#### AIM OF THE TASK
Only certain lines below are wanted: those starting at the line containing "(2E,4Z,7Z,10Z)-hexadecatetraenoyl-CoA + H+" and ending at the line containing "ACAA2, DECR1, DECR2", both included, each retyped exactly.

PROVIDED DATA section start

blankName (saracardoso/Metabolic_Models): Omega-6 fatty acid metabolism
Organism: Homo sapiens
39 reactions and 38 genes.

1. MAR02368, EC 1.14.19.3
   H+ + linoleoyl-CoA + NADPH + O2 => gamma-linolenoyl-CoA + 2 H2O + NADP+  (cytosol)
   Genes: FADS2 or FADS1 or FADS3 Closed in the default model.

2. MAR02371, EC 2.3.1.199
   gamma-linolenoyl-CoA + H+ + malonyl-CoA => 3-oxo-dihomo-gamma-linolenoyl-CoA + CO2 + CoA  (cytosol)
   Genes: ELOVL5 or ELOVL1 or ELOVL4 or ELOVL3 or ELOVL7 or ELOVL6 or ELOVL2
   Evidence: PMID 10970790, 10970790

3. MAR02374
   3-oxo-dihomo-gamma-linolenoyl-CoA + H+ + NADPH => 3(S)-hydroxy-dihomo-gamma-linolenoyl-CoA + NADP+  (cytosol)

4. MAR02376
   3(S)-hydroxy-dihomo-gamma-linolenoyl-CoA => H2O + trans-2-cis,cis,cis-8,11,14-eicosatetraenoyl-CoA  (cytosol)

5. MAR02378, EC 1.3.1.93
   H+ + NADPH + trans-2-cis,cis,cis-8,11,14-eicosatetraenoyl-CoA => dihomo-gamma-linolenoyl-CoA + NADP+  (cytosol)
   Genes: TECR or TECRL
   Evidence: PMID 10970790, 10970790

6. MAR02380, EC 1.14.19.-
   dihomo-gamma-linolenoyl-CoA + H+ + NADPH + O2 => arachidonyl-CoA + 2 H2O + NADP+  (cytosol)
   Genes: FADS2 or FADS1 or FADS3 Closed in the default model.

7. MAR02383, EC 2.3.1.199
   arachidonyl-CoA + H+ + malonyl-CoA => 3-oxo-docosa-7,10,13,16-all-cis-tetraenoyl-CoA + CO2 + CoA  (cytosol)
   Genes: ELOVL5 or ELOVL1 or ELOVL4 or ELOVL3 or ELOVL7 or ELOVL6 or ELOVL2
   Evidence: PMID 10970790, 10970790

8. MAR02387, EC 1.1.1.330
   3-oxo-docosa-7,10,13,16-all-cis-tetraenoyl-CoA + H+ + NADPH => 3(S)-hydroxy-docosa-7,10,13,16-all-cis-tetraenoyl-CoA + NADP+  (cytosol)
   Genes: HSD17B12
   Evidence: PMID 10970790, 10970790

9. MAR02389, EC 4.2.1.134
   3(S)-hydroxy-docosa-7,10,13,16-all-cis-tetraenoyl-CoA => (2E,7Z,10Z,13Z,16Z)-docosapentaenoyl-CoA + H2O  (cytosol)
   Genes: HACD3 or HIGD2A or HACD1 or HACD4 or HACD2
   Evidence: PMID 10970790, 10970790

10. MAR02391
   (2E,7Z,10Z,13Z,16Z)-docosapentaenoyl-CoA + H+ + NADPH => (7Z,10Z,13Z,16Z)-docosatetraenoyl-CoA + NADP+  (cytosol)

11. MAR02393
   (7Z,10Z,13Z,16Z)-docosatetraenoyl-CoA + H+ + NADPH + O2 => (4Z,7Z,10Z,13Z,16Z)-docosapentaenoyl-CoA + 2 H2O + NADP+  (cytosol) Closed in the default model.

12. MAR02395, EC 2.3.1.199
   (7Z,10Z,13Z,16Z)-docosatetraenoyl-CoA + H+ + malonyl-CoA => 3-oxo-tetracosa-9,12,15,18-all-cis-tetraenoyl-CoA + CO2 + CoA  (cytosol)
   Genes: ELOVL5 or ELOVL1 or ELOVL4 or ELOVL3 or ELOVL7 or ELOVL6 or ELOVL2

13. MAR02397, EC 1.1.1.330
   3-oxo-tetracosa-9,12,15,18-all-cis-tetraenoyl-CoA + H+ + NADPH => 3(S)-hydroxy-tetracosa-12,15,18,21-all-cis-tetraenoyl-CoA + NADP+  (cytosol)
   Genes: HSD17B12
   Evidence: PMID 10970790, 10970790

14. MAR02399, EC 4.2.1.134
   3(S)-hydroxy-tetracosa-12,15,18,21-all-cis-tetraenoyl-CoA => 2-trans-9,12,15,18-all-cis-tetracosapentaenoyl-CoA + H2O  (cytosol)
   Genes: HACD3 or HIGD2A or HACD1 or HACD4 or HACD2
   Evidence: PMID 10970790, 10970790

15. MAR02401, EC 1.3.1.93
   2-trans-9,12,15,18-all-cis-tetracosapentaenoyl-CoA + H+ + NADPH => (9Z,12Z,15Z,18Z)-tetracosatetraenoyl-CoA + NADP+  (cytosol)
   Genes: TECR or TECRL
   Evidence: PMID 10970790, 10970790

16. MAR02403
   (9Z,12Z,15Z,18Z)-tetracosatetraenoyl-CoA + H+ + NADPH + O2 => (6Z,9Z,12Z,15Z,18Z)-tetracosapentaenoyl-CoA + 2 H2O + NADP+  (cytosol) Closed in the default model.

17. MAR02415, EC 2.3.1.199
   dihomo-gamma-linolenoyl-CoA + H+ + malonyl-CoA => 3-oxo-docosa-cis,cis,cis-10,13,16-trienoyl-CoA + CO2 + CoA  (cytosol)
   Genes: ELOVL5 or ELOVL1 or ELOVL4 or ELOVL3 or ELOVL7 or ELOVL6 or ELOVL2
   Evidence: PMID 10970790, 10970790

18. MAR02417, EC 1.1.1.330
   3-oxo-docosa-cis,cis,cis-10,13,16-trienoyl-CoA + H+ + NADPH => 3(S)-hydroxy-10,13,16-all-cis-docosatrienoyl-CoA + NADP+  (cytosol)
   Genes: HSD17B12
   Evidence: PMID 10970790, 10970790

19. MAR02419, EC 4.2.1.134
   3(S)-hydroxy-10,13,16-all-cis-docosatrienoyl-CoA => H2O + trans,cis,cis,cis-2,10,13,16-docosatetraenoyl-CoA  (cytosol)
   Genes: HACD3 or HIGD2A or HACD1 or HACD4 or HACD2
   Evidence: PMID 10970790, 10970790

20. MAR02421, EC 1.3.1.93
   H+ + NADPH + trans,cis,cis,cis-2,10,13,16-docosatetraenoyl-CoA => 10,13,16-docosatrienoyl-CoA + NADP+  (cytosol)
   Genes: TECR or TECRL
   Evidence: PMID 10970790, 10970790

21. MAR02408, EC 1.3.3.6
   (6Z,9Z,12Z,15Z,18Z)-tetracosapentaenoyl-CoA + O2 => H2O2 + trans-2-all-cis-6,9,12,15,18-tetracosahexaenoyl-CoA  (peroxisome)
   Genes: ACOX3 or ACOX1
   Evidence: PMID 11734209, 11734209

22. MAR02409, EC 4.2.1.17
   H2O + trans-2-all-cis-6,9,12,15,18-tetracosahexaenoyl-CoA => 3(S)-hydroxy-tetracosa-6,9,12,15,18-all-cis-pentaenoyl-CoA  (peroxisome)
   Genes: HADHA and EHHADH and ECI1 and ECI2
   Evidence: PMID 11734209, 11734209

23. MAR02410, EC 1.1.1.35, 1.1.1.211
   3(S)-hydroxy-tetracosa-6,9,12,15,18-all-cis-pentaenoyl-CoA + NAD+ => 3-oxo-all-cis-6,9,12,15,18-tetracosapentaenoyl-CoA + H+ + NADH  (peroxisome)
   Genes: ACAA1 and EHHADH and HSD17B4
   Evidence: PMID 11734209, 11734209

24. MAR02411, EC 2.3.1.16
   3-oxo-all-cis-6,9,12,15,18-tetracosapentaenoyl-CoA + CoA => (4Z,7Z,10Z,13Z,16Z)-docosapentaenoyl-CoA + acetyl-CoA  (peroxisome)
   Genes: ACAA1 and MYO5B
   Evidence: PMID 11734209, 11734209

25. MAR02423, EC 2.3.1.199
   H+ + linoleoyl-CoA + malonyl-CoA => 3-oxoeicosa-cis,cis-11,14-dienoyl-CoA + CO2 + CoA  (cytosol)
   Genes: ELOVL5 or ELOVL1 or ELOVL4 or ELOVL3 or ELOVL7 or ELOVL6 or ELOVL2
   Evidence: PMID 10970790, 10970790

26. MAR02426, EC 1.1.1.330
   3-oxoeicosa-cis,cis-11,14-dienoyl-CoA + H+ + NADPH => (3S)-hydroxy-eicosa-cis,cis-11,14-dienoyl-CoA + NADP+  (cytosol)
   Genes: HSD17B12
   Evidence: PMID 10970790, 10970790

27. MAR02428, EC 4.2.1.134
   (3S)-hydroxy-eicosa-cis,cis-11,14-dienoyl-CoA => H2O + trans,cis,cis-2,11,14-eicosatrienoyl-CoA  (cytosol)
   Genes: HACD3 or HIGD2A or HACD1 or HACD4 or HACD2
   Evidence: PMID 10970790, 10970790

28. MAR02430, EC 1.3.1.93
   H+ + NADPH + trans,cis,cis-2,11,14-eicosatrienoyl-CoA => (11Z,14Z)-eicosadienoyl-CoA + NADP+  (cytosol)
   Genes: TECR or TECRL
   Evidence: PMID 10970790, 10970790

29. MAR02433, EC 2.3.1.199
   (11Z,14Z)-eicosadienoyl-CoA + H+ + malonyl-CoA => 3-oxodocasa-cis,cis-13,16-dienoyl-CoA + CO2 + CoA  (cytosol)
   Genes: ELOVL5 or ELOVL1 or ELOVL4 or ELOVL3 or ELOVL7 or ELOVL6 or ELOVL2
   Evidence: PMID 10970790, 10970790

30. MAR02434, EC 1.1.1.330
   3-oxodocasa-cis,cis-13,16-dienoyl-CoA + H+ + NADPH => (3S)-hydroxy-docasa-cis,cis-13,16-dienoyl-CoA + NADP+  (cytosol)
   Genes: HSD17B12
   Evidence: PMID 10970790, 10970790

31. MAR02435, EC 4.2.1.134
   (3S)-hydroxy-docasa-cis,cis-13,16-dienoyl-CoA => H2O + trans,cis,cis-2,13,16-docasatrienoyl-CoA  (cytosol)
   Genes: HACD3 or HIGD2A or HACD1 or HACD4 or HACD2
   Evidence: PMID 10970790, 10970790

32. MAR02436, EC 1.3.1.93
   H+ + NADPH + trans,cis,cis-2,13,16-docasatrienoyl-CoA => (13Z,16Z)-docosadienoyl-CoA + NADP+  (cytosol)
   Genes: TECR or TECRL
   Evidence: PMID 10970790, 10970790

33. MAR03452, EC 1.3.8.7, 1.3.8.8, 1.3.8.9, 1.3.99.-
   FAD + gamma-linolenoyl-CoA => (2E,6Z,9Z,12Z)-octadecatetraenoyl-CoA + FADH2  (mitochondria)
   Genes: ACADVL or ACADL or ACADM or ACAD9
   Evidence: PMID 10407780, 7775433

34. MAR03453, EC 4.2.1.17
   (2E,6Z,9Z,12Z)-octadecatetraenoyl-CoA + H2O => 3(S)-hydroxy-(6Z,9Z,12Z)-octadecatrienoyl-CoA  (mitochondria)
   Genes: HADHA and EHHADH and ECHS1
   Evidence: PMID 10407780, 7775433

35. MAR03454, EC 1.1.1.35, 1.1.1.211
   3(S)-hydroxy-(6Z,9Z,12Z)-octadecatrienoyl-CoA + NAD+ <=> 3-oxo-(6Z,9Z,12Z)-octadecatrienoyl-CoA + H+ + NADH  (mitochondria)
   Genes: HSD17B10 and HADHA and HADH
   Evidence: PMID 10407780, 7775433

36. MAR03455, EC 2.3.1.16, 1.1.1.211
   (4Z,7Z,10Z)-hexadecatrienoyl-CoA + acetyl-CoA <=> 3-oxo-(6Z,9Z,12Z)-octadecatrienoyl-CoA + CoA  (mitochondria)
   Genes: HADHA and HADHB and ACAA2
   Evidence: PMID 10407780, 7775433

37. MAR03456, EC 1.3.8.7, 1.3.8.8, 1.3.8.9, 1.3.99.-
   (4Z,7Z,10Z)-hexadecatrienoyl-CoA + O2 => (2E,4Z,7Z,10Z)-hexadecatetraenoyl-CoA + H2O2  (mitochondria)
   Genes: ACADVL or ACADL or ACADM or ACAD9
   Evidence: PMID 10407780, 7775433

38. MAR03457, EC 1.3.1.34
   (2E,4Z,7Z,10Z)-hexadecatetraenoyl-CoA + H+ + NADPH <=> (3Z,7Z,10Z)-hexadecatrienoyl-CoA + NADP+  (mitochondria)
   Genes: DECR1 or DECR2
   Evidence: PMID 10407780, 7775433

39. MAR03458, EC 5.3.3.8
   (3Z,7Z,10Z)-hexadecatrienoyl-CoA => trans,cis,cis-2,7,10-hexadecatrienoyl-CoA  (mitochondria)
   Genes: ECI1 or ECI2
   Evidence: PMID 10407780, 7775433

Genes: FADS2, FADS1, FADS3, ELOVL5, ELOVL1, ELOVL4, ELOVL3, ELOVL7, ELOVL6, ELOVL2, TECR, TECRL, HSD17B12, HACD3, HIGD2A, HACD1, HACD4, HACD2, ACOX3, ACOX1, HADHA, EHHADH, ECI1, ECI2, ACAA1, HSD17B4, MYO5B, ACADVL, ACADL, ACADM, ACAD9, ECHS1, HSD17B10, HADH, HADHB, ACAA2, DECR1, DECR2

PROVIDED DATA section end
PROVIDED DATA section start

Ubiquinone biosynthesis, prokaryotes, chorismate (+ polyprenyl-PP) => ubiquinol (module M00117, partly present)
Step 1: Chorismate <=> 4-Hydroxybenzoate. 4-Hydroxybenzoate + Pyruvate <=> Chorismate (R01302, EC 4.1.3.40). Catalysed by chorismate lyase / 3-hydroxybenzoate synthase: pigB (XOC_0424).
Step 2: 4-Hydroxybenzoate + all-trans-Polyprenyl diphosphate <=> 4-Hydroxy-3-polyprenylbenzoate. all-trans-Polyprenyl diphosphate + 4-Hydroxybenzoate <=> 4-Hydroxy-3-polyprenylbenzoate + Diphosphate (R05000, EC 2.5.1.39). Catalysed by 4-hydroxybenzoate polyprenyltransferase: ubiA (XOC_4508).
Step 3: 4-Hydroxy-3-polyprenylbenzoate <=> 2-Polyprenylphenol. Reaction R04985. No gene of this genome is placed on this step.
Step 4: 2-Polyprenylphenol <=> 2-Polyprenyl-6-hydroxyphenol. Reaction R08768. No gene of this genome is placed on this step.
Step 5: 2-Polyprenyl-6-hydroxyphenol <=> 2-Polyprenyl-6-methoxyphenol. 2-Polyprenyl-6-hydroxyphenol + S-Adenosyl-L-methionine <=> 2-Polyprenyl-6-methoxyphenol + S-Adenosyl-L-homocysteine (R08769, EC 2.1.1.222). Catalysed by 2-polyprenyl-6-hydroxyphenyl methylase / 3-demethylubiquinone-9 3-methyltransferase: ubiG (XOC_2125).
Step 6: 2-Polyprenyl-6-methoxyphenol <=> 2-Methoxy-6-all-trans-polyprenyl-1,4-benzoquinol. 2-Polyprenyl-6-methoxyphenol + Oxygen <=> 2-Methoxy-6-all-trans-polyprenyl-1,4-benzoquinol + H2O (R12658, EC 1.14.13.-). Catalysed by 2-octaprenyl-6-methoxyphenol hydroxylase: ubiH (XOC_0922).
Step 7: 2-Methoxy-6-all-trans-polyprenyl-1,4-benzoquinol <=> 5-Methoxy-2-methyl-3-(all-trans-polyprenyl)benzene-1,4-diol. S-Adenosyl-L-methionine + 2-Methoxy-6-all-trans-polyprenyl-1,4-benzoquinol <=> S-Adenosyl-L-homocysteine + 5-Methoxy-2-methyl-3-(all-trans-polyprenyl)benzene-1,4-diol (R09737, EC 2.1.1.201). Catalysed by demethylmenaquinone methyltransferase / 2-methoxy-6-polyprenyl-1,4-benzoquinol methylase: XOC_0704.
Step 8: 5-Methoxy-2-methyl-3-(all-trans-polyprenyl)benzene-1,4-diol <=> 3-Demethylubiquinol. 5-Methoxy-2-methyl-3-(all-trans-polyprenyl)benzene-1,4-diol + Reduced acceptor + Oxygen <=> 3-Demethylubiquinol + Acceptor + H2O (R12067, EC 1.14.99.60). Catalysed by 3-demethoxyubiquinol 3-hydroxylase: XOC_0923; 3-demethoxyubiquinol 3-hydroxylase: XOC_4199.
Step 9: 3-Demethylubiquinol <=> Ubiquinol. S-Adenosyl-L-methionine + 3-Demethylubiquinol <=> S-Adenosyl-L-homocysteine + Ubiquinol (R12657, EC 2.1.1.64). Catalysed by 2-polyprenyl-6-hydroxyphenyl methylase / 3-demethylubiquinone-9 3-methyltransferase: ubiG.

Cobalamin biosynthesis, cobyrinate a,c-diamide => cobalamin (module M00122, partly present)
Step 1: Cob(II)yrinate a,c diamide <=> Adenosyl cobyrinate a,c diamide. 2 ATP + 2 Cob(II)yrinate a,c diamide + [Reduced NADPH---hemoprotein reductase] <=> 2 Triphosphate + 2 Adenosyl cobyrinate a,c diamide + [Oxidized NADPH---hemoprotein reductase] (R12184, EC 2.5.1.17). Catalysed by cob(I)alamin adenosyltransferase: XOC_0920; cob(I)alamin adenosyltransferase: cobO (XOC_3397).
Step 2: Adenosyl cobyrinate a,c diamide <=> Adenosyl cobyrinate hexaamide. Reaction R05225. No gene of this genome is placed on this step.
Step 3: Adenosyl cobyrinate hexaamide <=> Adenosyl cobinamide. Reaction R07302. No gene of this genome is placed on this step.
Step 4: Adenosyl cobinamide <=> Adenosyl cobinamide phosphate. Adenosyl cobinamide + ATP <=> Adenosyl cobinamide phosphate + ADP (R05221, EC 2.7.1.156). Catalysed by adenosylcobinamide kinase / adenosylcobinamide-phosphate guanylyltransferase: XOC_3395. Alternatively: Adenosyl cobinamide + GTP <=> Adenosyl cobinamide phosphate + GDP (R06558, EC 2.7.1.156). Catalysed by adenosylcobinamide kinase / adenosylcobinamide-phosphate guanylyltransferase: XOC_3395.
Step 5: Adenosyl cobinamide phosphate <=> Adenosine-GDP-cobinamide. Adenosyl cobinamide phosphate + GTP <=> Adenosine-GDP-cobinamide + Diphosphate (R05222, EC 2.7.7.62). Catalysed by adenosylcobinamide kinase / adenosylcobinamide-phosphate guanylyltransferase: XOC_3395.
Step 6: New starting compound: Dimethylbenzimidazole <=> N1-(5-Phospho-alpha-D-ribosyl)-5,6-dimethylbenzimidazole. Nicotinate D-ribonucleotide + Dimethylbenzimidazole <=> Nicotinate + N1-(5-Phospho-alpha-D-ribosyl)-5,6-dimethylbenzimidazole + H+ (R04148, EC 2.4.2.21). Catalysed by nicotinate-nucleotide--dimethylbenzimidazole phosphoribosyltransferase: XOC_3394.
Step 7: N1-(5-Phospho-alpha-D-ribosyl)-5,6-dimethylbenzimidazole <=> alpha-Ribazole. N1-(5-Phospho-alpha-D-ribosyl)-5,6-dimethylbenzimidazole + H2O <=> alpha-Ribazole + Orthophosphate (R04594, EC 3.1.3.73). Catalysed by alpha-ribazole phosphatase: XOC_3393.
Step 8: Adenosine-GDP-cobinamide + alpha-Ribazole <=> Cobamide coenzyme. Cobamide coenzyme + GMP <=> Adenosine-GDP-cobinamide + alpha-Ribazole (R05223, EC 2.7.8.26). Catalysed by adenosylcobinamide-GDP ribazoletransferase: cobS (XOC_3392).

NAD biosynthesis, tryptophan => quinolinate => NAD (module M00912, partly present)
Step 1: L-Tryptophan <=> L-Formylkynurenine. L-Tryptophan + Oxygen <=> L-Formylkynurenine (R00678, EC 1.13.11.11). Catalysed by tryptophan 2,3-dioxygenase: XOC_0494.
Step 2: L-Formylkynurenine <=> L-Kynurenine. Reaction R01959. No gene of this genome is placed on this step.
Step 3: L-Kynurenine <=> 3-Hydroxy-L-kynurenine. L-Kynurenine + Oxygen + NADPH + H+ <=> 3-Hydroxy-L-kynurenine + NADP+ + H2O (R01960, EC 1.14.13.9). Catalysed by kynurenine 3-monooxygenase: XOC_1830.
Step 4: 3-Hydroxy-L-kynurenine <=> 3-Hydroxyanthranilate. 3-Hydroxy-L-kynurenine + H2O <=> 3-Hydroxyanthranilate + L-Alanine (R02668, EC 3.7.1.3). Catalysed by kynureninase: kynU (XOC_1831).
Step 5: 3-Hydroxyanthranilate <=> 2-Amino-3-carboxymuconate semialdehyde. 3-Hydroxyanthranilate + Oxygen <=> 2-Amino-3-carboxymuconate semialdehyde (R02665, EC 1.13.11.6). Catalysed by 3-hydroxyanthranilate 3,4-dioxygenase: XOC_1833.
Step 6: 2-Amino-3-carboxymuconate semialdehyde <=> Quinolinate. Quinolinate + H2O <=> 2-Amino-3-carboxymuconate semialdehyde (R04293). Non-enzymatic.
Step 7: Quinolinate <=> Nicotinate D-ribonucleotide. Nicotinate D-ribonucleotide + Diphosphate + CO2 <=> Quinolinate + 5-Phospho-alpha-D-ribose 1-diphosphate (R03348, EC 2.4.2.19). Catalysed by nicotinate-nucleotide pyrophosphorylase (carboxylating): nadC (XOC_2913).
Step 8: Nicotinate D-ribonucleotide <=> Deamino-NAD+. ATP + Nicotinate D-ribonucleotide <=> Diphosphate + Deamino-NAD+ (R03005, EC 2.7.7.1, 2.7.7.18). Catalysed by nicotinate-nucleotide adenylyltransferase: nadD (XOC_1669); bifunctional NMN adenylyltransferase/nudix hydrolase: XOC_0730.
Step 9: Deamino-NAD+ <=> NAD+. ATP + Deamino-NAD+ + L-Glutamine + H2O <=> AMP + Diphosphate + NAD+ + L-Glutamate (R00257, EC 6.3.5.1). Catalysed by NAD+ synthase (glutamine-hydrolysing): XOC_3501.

PROVIDED DATA section end
PROVIDED DATA section start

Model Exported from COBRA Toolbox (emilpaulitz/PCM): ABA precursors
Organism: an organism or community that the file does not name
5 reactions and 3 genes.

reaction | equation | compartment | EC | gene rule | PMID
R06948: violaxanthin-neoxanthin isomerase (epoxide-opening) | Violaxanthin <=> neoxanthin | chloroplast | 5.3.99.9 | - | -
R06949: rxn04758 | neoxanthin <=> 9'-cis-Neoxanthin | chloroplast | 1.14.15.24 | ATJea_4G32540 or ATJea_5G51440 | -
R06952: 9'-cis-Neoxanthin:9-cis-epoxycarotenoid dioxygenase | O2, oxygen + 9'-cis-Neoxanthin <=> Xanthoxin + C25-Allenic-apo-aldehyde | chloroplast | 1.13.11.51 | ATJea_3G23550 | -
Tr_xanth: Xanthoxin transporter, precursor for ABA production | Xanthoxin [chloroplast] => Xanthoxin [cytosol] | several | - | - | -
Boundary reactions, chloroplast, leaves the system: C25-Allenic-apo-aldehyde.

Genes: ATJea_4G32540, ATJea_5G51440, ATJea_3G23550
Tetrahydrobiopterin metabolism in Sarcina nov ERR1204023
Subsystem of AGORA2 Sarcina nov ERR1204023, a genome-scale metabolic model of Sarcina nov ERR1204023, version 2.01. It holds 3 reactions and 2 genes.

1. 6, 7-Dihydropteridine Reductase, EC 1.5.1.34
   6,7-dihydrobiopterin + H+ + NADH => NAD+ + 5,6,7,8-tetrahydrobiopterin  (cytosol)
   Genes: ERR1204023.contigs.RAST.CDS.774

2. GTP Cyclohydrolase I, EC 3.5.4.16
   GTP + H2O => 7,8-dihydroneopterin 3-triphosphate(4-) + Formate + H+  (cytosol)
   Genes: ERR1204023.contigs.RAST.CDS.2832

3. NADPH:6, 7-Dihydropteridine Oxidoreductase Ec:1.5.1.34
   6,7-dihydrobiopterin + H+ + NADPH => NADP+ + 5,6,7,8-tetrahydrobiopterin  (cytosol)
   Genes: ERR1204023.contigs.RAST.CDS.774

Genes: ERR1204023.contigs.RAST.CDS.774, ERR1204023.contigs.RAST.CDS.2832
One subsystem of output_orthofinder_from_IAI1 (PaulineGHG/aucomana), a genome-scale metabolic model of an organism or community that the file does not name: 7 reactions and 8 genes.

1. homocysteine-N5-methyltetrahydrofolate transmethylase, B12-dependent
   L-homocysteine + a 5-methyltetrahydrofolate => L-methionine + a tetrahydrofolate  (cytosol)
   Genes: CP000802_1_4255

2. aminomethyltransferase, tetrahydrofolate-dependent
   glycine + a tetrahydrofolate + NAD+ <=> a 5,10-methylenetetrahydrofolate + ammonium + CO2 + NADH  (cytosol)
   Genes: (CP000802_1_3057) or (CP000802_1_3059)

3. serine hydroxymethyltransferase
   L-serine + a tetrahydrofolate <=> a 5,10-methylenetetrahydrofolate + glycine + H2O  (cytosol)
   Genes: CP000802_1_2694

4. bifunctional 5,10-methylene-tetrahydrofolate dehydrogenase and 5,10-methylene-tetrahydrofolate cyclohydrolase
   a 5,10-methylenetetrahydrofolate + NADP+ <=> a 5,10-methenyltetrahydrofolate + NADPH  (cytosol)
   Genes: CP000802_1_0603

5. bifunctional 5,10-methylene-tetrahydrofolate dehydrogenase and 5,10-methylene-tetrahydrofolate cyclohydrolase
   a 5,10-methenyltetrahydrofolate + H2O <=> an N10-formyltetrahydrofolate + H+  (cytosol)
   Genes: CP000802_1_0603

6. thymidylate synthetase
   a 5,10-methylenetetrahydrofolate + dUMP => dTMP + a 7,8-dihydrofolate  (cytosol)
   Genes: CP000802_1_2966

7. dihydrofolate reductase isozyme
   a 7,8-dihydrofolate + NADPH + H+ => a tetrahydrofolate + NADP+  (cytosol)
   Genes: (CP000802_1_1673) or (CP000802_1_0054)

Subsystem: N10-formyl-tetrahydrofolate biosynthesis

PROVIDED DATA section end

#### WRITTEN SOLUTION
   (2E,4Z,7Z,10Z)-hexadecatetraenoyl-CoA + H+ + NADPH <=> (3Z,7Z,10Z)-hexadecatrienoyl-CoA + NADP+  (mitochondria)
   Genes: DECR1 or DECR2
   Evidence: PMID 10407780, 7775433

39. MAR03458, EC 5.3.3.8
   (3Z,7Z,10Z)-hexadecatrienoyl-CoA => trans,cis,cis-2,7,10-hexadecatrienoyl-CoA  (mitochondria)
   Genes: ECI1 or ECI2
   Evidence: PMID 10407780, 7775433

Genes: FADS2, FADS1, FADS3, ELOVL5, ELOVL1, ELOVL4, ELOVL3, ELOVL7, ELOVL6, ELOVL2, TECR, TECRL, HSD17B12, HACD3, HIGD2A, HACD1, HACD4, HACD2, ACOX3, ACOX1, HADHA, EHHADH, ECI1, ECI2, ACAA1, HSD17B4, MYO5B, ACADVL, ACADL, ACADM, ACAD9, ECHS1, HSD17B10, HADH, HADHB, ACAA2, DECR1, DECR2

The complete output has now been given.